### Provided material

Avermectin A1a monosaccharide + dTDP-L-oleandrose <=> Avermectin A1a + dTDP
KEGG reaction R06491

Equation:
Avermectin A1a monosaccharide + dTDP-L-oleandrose <=> Avermectin A1a + dTDP

Compounds:
- dTDP (C00363, C10H16N2O11P2)
- dTDP-L-oleandrose (C11921, C17H28N2O14P2)
- Avermectin A1a monosaccharide (C11982, C42H62O11)
- Avermectin A1a (C11984, C49H74O14)

Substrate-product pairs:
- dTDP / dTDP-L-oleandrose (RC00005)
- Avermectin A1a monosaccharide / Avermectin A1a (RC00049)

Pathways:
- Biosynthesis of 12-, 14- and 16-membered macrolides (map00522)
- Metabolic pathways (map01100)
- Biosynthesis of secondary metabolites (map01110)

Modules:
- Avermectin biosynthesis, 2-methylbutanoyl-CoA/isobutyryl-CoA => 6,8a-Seco-6,8a-deoxy-5-oxoavermectin 1a/1b aglycone => avermectin A1a/B1a/A1b/B1b (M00777)

Enzymes:
- (EC 2.4.1.-)

Orthologs:
- dTDP-L-oleandrosyltransferase (aveBI, K14375)

Comment:
- glycosyl transferase,AveB1
UREA CYCLE in an organism that the file does not name
Subsystem of Published model iMP429_fixed, a genome-scale metabolic model of an organism that the file does not name. It holds 1 reaction and 7 genes.
The model file names no subsystems; reactions are grouped by the subsystem or pathway that their identifiers have in BiGG, VMH, KEGG or MetaCyc.

1. urease, EC 3.5.1.5
   H2O + 2 H+ + Urea → CO2 + 2 Ammonium  (cytosol)
   Genes: stu0281 and stu0282 and stu0283 and stu0284 and stu0285 and stu0286 and stu0287
PRRC1 (Homo sapiens): relations recorded in Comparative Toxicogenomics Database
Pathway Commons computed the links between genes from records about chemicals. Many just mean that two genes share a chemical or a treatment in the cited papers.

PRRC1 has its expression controlled by INS [PMID 28628672].
PRRC1 has its state changed by OGA.
PRRC1 is affected by 17beta-hydroxy-5alpha-androstan-3-one [PMID 29581250]; 2,2',4,4'-Tetrabromodiphenyl ether [PMID 19095052]; 3-isobutyl-1-methyl-7H-xanthine [PMID 28628672]; Arsenic Trioxide [PMID 22521957]; Delta(9)-tetrahydrocannabinol [PMID 16597638, 26504004]; Lactic Acid [PMID 30851411]; N(alpha)-methyl-L-tryptophan [PMID 31054353]; aflatoxin B1 [PMID 27153756]; all-trans-retinoic acid [PMID 33167477]; aristolochic acid A [PMID 33212167]; benzo[a]pyrene [PMID 27901495]; benzo[a]pyrene diol epoxide I [PMID 19150397]; bisphenol A [PMID 25047013, 28505145, 31601247, 34186270, 37567409]; bisphenol F [PMID 28628672]; cyclosporin A [PMID 20106945]; dexamethasone [PMID 28628672]; dicrotophos [PMID 28302478]; enzyme inhibitor [PMID 23301498]; fulvestrant [PMID 31601247]; indometacin [PMID 28628672]; ivermectin [PMID 32959892]; paracetamol [PMID 26690555]; perfluorooctanoic acid [PMID 26879310]; valproic acid [PMID 23179753].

######

## Requirement
Your answer should be a single number: how many lines in the listing above contain "that"?

## Answer to the problem
4